══ Record extracts ══

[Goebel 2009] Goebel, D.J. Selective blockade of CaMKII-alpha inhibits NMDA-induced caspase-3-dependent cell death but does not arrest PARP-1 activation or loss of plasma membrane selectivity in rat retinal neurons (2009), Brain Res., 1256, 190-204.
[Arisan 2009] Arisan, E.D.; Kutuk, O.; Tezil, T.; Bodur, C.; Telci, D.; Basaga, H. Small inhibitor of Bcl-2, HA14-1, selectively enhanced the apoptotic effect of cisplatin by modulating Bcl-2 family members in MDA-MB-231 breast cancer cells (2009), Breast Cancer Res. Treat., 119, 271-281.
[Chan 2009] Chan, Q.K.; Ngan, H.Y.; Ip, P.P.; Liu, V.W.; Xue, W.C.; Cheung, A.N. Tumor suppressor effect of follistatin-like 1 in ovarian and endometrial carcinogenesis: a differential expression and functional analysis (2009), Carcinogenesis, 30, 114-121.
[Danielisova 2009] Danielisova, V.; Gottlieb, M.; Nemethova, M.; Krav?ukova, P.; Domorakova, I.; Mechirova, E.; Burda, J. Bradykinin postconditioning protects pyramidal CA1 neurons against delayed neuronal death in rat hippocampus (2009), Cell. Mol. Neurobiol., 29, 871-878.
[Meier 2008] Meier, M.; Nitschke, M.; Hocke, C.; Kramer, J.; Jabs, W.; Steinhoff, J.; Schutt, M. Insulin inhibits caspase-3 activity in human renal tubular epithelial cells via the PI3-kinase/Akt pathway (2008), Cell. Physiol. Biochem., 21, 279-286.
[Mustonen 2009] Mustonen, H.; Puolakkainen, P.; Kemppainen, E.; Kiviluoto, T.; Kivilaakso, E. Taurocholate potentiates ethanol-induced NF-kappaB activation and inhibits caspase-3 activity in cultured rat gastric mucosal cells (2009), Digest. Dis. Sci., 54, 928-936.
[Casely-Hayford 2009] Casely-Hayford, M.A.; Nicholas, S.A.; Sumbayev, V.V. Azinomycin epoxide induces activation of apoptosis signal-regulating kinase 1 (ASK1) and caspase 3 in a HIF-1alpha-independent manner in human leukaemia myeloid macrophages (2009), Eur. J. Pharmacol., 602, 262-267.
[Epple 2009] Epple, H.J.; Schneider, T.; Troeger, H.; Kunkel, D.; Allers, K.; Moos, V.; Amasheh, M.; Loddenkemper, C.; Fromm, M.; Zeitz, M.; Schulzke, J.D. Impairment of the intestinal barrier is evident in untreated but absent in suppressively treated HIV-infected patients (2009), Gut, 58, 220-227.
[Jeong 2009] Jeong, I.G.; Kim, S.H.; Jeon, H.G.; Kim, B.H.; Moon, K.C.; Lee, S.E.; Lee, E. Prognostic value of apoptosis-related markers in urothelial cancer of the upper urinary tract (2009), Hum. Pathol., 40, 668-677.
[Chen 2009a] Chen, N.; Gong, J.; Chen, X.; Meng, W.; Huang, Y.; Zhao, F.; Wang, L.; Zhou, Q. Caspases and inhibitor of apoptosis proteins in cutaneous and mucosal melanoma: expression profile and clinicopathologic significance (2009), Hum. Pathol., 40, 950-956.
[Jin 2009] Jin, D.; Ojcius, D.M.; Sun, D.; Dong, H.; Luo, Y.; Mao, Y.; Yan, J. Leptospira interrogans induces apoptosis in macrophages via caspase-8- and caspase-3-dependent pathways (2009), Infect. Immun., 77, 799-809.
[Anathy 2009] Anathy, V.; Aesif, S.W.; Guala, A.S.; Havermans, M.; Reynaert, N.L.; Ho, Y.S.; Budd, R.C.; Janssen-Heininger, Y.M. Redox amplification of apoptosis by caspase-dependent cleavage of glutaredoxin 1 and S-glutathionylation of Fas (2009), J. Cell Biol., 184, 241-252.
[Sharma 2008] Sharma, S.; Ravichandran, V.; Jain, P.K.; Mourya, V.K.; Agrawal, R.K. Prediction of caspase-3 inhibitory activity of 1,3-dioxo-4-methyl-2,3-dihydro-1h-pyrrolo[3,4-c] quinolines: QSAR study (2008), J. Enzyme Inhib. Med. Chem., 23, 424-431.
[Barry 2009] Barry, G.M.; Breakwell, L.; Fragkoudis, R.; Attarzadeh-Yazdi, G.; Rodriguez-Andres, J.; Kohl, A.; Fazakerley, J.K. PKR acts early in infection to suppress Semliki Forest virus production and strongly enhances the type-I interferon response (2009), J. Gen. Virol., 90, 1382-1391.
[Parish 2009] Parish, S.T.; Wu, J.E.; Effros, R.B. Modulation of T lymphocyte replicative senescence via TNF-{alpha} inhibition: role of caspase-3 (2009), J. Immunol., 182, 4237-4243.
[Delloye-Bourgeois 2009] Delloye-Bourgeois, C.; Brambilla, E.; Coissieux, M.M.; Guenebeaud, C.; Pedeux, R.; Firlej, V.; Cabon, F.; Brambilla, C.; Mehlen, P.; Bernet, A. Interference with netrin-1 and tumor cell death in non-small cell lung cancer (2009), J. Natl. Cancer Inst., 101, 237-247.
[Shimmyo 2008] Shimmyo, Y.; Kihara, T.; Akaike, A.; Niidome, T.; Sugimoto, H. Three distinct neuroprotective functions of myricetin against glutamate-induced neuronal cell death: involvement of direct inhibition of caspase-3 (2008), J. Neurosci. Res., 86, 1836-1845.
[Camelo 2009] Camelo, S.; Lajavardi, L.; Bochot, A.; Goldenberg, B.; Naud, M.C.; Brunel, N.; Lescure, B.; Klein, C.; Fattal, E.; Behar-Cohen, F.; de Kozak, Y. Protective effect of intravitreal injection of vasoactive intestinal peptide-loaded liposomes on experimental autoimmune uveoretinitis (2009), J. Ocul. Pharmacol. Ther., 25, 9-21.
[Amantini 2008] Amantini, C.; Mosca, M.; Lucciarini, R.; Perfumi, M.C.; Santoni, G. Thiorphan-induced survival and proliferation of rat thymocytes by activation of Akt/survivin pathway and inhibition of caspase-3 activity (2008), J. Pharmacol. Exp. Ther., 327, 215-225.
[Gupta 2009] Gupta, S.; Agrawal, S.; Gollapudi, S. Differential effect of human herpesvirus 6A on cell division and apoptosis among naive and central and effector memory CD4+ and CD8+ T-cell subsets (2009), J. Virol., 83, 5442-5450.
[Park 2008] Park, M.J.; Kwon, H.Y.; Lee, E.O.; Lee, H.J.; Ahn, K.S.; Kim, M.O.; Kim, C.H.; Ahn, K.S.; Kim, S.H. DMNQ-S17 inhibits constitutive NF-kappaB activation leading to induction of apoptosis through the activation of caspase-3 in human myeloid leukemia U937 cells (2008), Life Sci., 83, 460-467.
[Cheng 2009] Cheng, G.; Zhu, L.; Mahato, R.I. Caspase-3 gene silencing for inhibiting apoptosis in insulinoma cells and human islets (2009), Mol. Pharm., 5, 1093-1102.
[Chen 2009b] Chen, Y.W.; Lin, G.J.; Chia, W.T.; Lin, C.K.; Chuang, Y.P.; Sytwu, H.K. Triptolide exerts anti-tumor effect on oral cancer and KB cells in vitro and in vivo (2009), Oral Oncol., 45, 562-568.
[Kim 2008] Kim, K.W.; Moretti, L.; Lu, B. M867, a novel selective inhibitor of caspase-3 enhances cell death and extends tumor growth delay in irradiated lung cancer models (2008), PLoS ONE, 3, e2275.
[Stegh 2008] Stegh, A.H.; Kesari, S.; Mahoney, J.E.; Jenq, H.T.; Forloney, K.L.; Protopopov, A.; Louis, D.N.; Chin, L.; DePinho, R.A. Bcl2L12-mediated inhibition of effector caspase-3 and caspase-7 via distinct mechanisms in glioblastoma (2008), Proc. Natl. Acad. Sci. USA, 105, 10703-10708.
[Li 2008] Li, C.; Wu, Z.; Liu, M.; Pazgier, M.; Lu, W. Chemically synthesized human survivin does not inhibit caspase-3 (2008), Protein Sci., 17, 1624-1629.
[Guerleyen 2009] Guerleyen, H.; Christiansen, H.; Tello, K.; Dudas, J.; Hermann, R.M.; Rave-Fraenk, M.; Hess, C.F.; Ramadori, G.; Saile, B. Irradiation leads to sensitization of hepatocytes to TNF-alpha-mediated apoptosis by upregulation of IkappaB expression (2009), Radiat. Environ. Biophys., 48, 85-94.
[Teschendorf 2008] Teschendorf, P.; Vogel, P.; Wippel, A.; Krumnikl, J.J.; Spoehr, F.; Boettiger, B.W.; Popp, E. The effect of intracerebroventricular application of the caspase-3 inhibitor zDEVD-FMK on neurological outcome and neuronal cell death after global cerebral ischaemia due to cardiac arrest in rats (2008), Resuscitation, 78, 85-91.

═══

*Task details*
Of all the entries above, repeat only the lines from the line that has "[Meier 2008] Meier, M.;" to the line that has "[Epple 2009] Epple, H.J.;", both lines included, exactly.

*Task result*
[Meier 2008] Meier, M.; Nitschke, M.; Hocke, C.; Kramer, J.; Jabs, W.; Steinhoff, J.; Schutt, M. Insulin inhibits caspase-3 activity in human renal tubular epithelial cells via the PI3-kinase/Akt pathway (2008), Cell. Physiol. Biochem., 21, 279-286.
[Mustonen 2009] Mustonen, H.; Puolakkainen, P.; Kemppainen, E.; Kiviluoto, T.; Kivilaakso, E. Taurocholate potentiates ethanol-induced NF-kappaB activation and inhibits caspase-3 activity in cultured rat gastric mucosal cells (2009), Digest. Dis. Sci., 54, 928-936.
[Casely-Hayford 2009] Casely-Hayford, M.A.; Nicholas, S.A.; Sumbayev, V.V. Azinomycin epoxide induces activation of apoptosis signal-regulating kinase 1 (ASK1) and caspase 3 in a HIF-1alpha-independent manner in human leukaemia myeloid macrophages (2009), Eur. J. Pharmacol., 602, 262-267.
[Epple 2009] Epple, H.J.; Schneider, T.; Troeger, H.; Kunkel, D.; Allers, K.; Moos, V.; Amasheh, M.; Loddenkemper, C.; Fromm, M.; Zeitz, M.; Schulzke, J.D. Impairment of the intestinal barrier is evident in untreated but absent in suppressively treated HIV-infected patients (2009), Gut, 58, 220-227.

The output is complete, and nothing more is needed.